Through virtualizing infrastructure and deploying digital workspace solutions, hospitals can overcome challenges and future proof technology – making it safer, easier and faster for clinicians and staff to deliver outstanding patient care wherever and whenever needed. VMware partners with leading healthcare organizations to reduce IT complexity while ensuring the delivery of real-time, connected healthcare that transforms the cost, quality, and delivery of patient care.
Having the right technology enables other improvements and innovations to fall into place. What does this look like? An example might be helping healthcare teams create a more empathetic atmosphere for patients. This includes both cutting-edge innovations and rethinking the ‘basics’ through automating certain processes and systems, such as paperless patient administration and app-based patient-doctor interaction.
Achieving patient-centricity
Healthcare is a fundamental right.
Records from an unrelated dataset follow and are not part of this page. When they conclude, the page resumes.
Pyridoxal 5'-phosphate salvage in Segetibacter aerophilus

Class: Cofactor metabolism. Proteins placed by automatic annotation (unreviewed entries).

Sub-pathway: pyridoxal 5'-phosphate from pyridoxine 5'-phosphate
Step 1 of 1: pyridoxal 5'-phosphate synthase (EC 1.4.3.5). Genes: pdxH (SAE01_33910, A0A512BG91)
  pyridoxine 5'-phosphate + O2 = pyridoxal 5'-phosphate + H2O2 [RHEA:15149]
  pyridoxamine 5'-phosphate + O2 + H2O = pyridoxal 5'-phosphate + H2O2 + NH4(+) [RHEA:15817]
Pyridoxal 5'-phosphate salvage in Halomonas halmophila

Class: Cofactor metabolism. Proteins placed by automatic annotation (unreviewed entries).

Sub-pathway: pyridoxal 5'-phosphate from pyridoxine 5'-phosphate
Step 1 of 1: pyridoxal 5'-phosphate synthase (EC 1.4.3.5). Genes: pdxH (HHA01_14780, A0A4Y4F5W0)
  pyridoxine 5'-phosphate + O2 = pyridoxal 5'-phosphate + H2O2 [RHEA:15149]
  pyridoxamine 5'-phosphate + O2 + H2O = pyridoxal 5'-phosphate + H2O2 + NH4(+) [RHEA:15817]
Organism: Mariniblastus fucicola. Proteins placed by automatic annotation (unreviewed entries).

Sub-pathway: pyridoxal 5'-phosphate from pyridoxine 5'-phosphate
Step 1 of 1: pyridoxal 5'-phosphate synthase (EC 1.4.3.5). Genes: pdxH (MFFC18_13760, A0A5B9P9E7)
  pyridoxine 5'-phosphate + O2 = pyridoxal 5'-phosphate + H2O2 [RHEA:15149]
  pyridoxamine 5'-phosphate + O2 + H2O = pyridoxal 5'-phosphate + H2O2 + NH4(+) [RHEA:15817]

Pathway: pyridoxal 5'-phosphate salvage (cofactor metabolism) in Mariniblastus fucicola.
Protein biosynthesis > organelle machinery > plastidial ribosome > large ribosomal subunit proteome > component psRPL18
Digitaria exilis, MapMan bin assignment (PLAZA 5.0)

Identifier: 17.7.2.1.16
Parent terms: is a Protein biosynthesis > organelle machinery > plastidial ribosome > large ribosomal subunit proteome

Genes assigned to this bin (1):
- Dexi9A01G0002530
Rsa1.0_02120.1_g00003.1, Rsa1.0_01674.1_g00003.1, Rsa1.0_00460.1_g00013.1, Rsa1.0_00168.1_g00023.1, Rsa1.0_01609.1_g00006.1, Rsa1.0_00017.1_g00079.1, Rsa1.0_01527.1_g00002.1, Rsa1.0_01985.1_g00004.1, Rsa1.0_02383.1_g00009.1, Rsa1.0_00804.1_g00016.1, Rsa1.0_02703.1_g00001.1, Rsa1.0_04550.1_g00002.1, Rsa1.0_02621.1_g00003.1, Rsa1.0_03155.1_g00001.1, Rsa1.0_00049.1_g00020.1, Rsa1.0_00045.1_g00022.1, Rsa1.0_00724.1_g00001.1, Rsa1.0_02839.1_g00002.1, Rsa1.0_00646.1_g00003.1, Rsa1.0_00893.1_g00007.1, Rsa1.0_02222.1_g00006.1, Rsa1.0_00198.1_g00025.1, Rsa1.0_01068.1_g00008.1, Rsa1.0_00027.1_g00003.1, Rsa1.0_00093.1_g00040.1,
Rsa1.0_00264.1_g00002.1, Rsa1.0_01882.1_g00002.1, Rsa1.0_00086.1_g00012.1, Rsa1.0_00098.1_g00023.1, Rsa1.0_01063.1_g00003.1, Rsa1.0_02982.1_g00002.1, Rsa1.0_05745.1_g00001.1, Rsa1.0_00668.1_g00004.1, Rsa1.0_04544.1_g00003.1, Rsa1.0_02932.1_g00002.1, Rsa1.0_04472.1_g00002.1, Rsa1.0_00223.1_g00001.1, Rsa1.0_06825.1_g00003.1, Rsa1.0_00112.1_g00011.1, Rsa1.0_00593.1_g00011.1, Rsa1.0_03946.1_g00002.1, Rsa1.0_00320.1_g00014.1, Rsa1.0_00428.1_g00004.1, Rsa1.0_00351.1_g00035.1, Rsa1.0_00378.1_g00011.1, Rsa1.0_06311.1_g00001.1, Rsa1.0_02785.1_g00001.1, Rsa1.0_01895.1_g00004.1, Rsa1.0_02358.1_g00003.1, Rsa1.0_00345.1_g00004.1,
Rsa1.0_00168.1_g00024.1, Rsa1.0_01177.1_g00009.1, Rsa1.0_01092.1_g00008.1, Rsa1.0_03069.1_g00005.1, Rsa1.0_00631.1_g00003.1, Rsa1.0_00438.1_g00009.1, Rsa1.0_00309.1_g00008.1, Rsa1.0_00952.1_g00001.1, Rsa1.0_00664.1_g00011.1, Rsa1.0_01876.1_g00004.1, Rsa1.0_02628.1_g00004.1, Rsa1.0_00464.1_g00016.1, Rsa1.0_00083.1_g00014.1, Rsa1.0_02649.1_g00001.1, Rsa1.0_00895.1_g00005.1, Rsa1.0_01031.1_g00007.1, Rsa1.0_00056.1_g00056.1, Rsa1.0_00190.1_g00025.1, Rsa1.0_02062.1_g00004.1, Rsa1.0_01148.1_g00010.1, Rsa1.0_00947.1_g00004.1, Rsa1.0_00301.1_g00014.1, Rsa1.0_03034.1_g00004.1, Rsa1.0_00067.1_g00071.1, Rsa1.0_02975.1_g00003.1,
Rsa1.0_02577.1_g00004.1, Rsa1.0_00322.1_g00007.1, Rsa1.0_02433.1_g00008.1, Rsa1.0_00089.1_g00032.1, Rsa1.0_00081.1_g00007.1, Rsa1.0_01540.1_g00011.1, Rsa1.0_00810.1_g00010.1, Rsa1.0_00101.1_g00045.1, Rsa1.0_00622.1_g00003.1, Rsa1.0_01512.1_g00007.1, Rsa1.0_01048.1_g00002.1, Rsa1.0_03178.1_g00002.1, Rsa1.0_01244.1_g00008.1, Rsa1.0_00094.1_g00030.1, Rsa1.0_00876.1_g00004.1, Rsa1.0_02625.1_g00011.1, Rsa1.0_01744.1_g00002.1, Rsa1.0_00161.1_g00034.1, Rsa1.0_04159.1_g00002.1, Rsa1.0_00386.1_g00013.1, Rsa1.0_02079.1_g00010.1, Rsa1.0_03336.1_g00004.1, Rsa1.0_03727.1_g00002.1, Rsa1.0_00625.1_g00015.1, Rsa1.0_00128.1_g00018.1,
Rsa1.0_00139.1_g00021.1, Rsa1.0_00684.1_g00008.1, Rsa1.0_00678.1_g00013.1, Rsa1.0_05576.1_g00001.1, Rsa1.0_00205.1_g00035.1, Rsa1.0_00314.1_g00011.1, Rsa1.0_02829.1_g00002.1, Rsa1.0_04211.1_g00003.1, Rsa1.0_02429.1_g00007.1, Rsa1.0_00800.1_g00003.1, Rsa1.0_00083.1_g00015.1, Rsa1.0_02506.1_g00007.1, Rsa1.0_03566.1_g00002.1, Rsa1.0_01062.1_g00001.1, Rsa1.0_02969.1_g00005.1, Rsa1.0_01348.1_g00002.1, Rsa1.0_00056.1_g00019.1, Rsa1.0_01789.1_g00002.1, Rsa1.0_02518.1_g00003.1, Rsa1.0_02340.1_g00004.1, Rsa1.0_00083.1_g00037.1, Rsa1.0_05282.1_g00002.1, Rsa1.0_00014.1_g00022.1, Rsa1.0_04166.1_g00002.1, Rsa1.0_00190.1_g00033.1,
Rsa1.0_00179.1_g00033.1, Rsa1.0_02858.1_g00006.1, Rsa1.0_00465.1_g00007.1, Rsa1.0_00110.1_g00001.1, Rsa1.0_02919.1_g00001.1, Rsa1.0_03012.1_g00002.1, Rsa1.0_00275.1_g00017.1, Rsa1.0_01073.1_g00002.1, Rsa1.0_02700.1_g00005.1, Rsa1.0_00383.1_g00019.1, Rsa1.0_00894.1_g00004.1, Rsa1.0_01276.1_g00001.1, Rsa1.0_00246.1_g00009.1, Rsa1.0_00524.1_g00015.1, Rsa1.0_05595.1_g00004.1, Rsa1.0_03713.1_g00006.1, Rsa1.0_01717.1_g00001.1, Rsa1.0_02189.1_g00001.1, Rsa1.0_03083.1_g00002.1, Rsa1.0_05367.1_g00002.1, Rsa1.0_05595.1_g00003.1, Rsa1.0_01951.1_g00009.1, Rsa1.0_06707.1_g00002.1, Rsa1.0_00708.1_g00013.1, Rsa1.0_00363.1_g00007.1,
Rsa1.0_00628.1_g00025.1, Rsa1.0_05217.1_g00003.1, Rsa1.0_04697.1_g00002.1, Rsa1.0_02458.1_g00002.1, Rsa1.0_00959.1_g00007.1, Rsa1.0_00093.1_g00003.1, Rsa1.0_00112.1_g00017.1, Rsa1.0_00249.1_g00006.1, Rsa1.0_00417.1_g00017.1, Rsa1.0_00108.1_g00075.1, Rsa1.0_00657.1_g00008.1, Rsa1.0_00642.1_g00006.1, Rsa1.0_04210.1_g00002.1, Rsa1.0_00159.1_g00010.1, Rsa1.0_00672.1_g00004.1, Rsa1.0_06141.1_g00003.1, Rsa1.0_03327.1_g00002.1, Rsa1.0_02605.1_g00003.1, Rsa1.0_00173.1_g00032.1, Rsa1.0_00945.1_g00005.1, Rsa1.0_00484.1_g00009.1, Rsa1.0_02273.1_g00007.1, Rsa1.0_03653.1_g00001.1, Rsa1.0_03876.1_g00003.1, Rsa1.0_00327.1_g00001.1,
Rsa1.0_00249.1_g00009.1, Rsa1.0_04801.1_g00002.1, Rsa1.0_02348.1_g00002.1, Rsa1.0_01839.1_g00008.1, Rsa1.0_00213.1_g00022.1, Rsa1.0_00867.1_g00011.1, Rsa1.0_00285.1_g00016.1, Rsa1.0_01991.1_g00001.1, Rsa1.0_00154.1_g00016.1, Rsa1.0_01232.1_g00008.1, Rsa1.0_00549.1_g00012.1, Rsa1.0_00971.1_g00009.1, Rsa1.0_00328.1_g00016.1, Rsa1.0_00851.1_g00003.1, Rsa1.0_00226.1_g00014.1, Rsa1.0_00642.1_g00010.1, Rsa1.0_01850.1_g00007.1, Rsa1.0_01400.1_g00008.1, Rsa1.0_03898.1_g00005.1, Rsa1.0_00123.1_g00028.1, Rsa1.0_00698.1_g00016.1, Rsa1.0_00061.1_g00002.1, Rsa1.0_00628.1_g00003.1, Rsa1.0_00553.1_g00019.1, Rsa1.0_00233.1_g00005.1,
Rsa1.0_00769.1_g00009.1, Rsa1.0_00173.1_g00039.1, Rsa1.0_01061.1_g00008.1, Rsa1.0_00931.1_g00008.1, Rsa1.0_00755.1_g00005.1, Rsa1.0_02304.1_g00002.1, Rsa1.0_00015.1_g00005.1, Rsa1.0_00899.1_g00004.1, Rsa1.0_05204.1_g00004.1, Rsa1.0_00088.1_g00013.1, Rsa1.0_00031.1_g00013.1, Rsa1.0_02398.1_g00004.1, Rsa1.0_03077.1_g00002.1, Rsa1.0_01138.1_g00004.1, Rsa1.0_02202.1_g00006.1, Rsa1.0_00017.1_g00002.1, Rsa1.0_04275.1_g00004.1, Rsa1.0_00308.1_g00001.1, Rsa1.0_01803.1_g00010.1, Rsa1.0_00026.1_g00011.1, Rsa1.0_01484.1_g00003.1, Rsa1.0_01951.1_g00004.1, Rsa1.0_02605.1_g00006.1, Rsa1.0_00237.1_g00019.1, Rsa1.0_00684.1_g00003.1,
Rsa1.0_03912.1_g00002.1, Rsa1.0_00190.1_g00029.1, Rsa1.0_01867.1_g00005.1, Rsa1.0_00341.1_g00020.1, Rsa1.0_00252.1_g00018.1, Rsa1.0_00628.1_g00002.1, Rsa1.0_00115.1_g00021.1, Rsa1.0_00017.1_g00073.1, Rsa1.0_05230.1_g00003.1, Rsa1.0_01609.1_g00009.1, Rsa1.0_01214.1_g00001.1, Rsa1.0_02251.1_g00006.1, Rsa1.0_05909.1_g00001.1, Rsa1.0_00159.1_g00020.1, Rsa1.0_05909.1_g00002.1, Rsa1.0_00273.1_g00022.1, Rsa1.0_00294.1_g00017.1, Rsa1.0_00615.1_g00011.1, Rsa1.0_03501.1_g00003.1, Rsa1.0_03409.1_g00001.1, Rsa1.0_00064.1_g00051.1, Rsa1.0_01682.1_g00008.1, Rsa1.0_00019.1_g00024.1, Rsa1.0_00058.1_g00032.1, Rsa1.0_04128.1_g00005.1,
Rsa1.0_02540.1_g00001.1, Rsa1.0_00990.1_g00003.1, Rsa1.0_00194.1_g00014.1, Rsa1.0_03634.1_g00009.1, Rsa1.0_00361.1_g00014.1, Rsa1.0_05940.1_g00001.1, Rsa1.0_00221.1_g00022.1, Rsa1.0_00253.1_g00008.1, Rsa1.0_00917.1_g00007.1, Rsa1.0_03554.1_g00004.1, Rsa1.0_00476.1_g00018.1, Rsa1.0_01938.1_g00005.1, Rsa1.0_01204.1_g00011.1, Rsa1.0_00997.1_g00009.1, Rsa1.0_00374.1_g00006.1, Rsa1.0_04403.1_g00001.1, Rsa1.0_00107.1_g00026.1, Rsa1.0_01489.1_g00003.1, Rsa1.0_01889.1_g00002.1, Rsa1.0_00071.1_g00033.1, Rsa1.0_03494.1_g00003.1, Rsa1.0_04646.1_g00001.1, Rsa1.0_03264.1_g00004.1, Rsa1.0_02687.1_g00004.1, Rsa1.0_00494.1_g00010.1,
Rsa1.0_00009.1_g00015.1, Rsa1.0_00084.1_g00019.1, Rsa1.0_01976.1_g00010.1, Rsa1.0_01320.1_g00008.1, Rsa1.0_01363.1_g00007.1, Rsa1.0_00970.1_g00009.1, Rsa1.0_00046.1_g00022.1, Rsa1.0_01126.1_g00010.1, Rsa1.0_00123.1_g00017.1, Rsa1.0_00178.1_g00010.1, Rsa1.0_02094.1_g00002.1, Rsa1.0_00055.1_g00012.1, Rsa1.0_00557.1_g00009.1, Rsa1.0_01095.1_g00006.1, Rsa1.0_00330.1_g00014.1, Rsa1.0_00157.1_g00043.1, Rsa1.0_00153.1_g00029.1, Rsa1.0_04651.1_g00003.1, Rsa1.0_01068.1_g00007.1, Rsa1.0_00709.1_g00013.1, Rsa1.0_00620.1_g00013.1, Rsa1.0_03068.1_g00003.1, Rsa1.0_06619.1_g00002.1, Rsa1.0_00753.1_g00002.1, Rsa1.0_03906.1_g00003.1,
Rsa1.0_03945.1_g00001.1, Rsa1.0_00746.1_g00002.1, Rsa1.0_02126.1_g00003.1, Rsa1.0_06865.1_g00002.1, Rsa1.0_01034.1_g00005.1, Rsa1.0_00341.1_g00042.1, Rsa1.0_00164.1_g00007.1, Rsa1.0_03350.1_g00004.1, Rsa1.0_02922.1_g00002.1, Rsa1.0_00223.1_g00008.1, Rsa1.0_00017.1_g00092.1, Rsa1.0_02404.1_g00009.1, Rsa1.0_04237.1_g00001.1, Rsa1.0_04450.1_g00003.1, Rsa1.0_00179.1_g00015.1, Rsa1.0_04763.1_g00003.1, Rsa1.0_03959.1_g00003.1, Rsa1.0_00016.1_g00051.1, Rsa1.0_00650.1_g00009.1, Rsa1.0_01796.1_g00004.1, Rsa1.0_03614.1_g00003.1, Rsa1.0_04848.1_g00004.1, Rsa1.0_00092.1_g00058.1, Rsa1.0_01216.1_g00006.1, Rsa1.0_00462.1_g00003.1,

Patients and staff deserve nothing less than the best technology.
Technology has the power to connect patient, doctor and community like never before, integrating healthcare into our daily lives; from our pre-natal care to our twilight years. The goal is to effect a change in mind-set so “patient-centric design” gets baked-in to workflows and systems.
And given all that happens to be happening in the world right now, the sector needs to have a keen eye on future-proofing. A technology partner like VMware is the right investment for that future, whatever new healthcare challenges tomorrow may hold.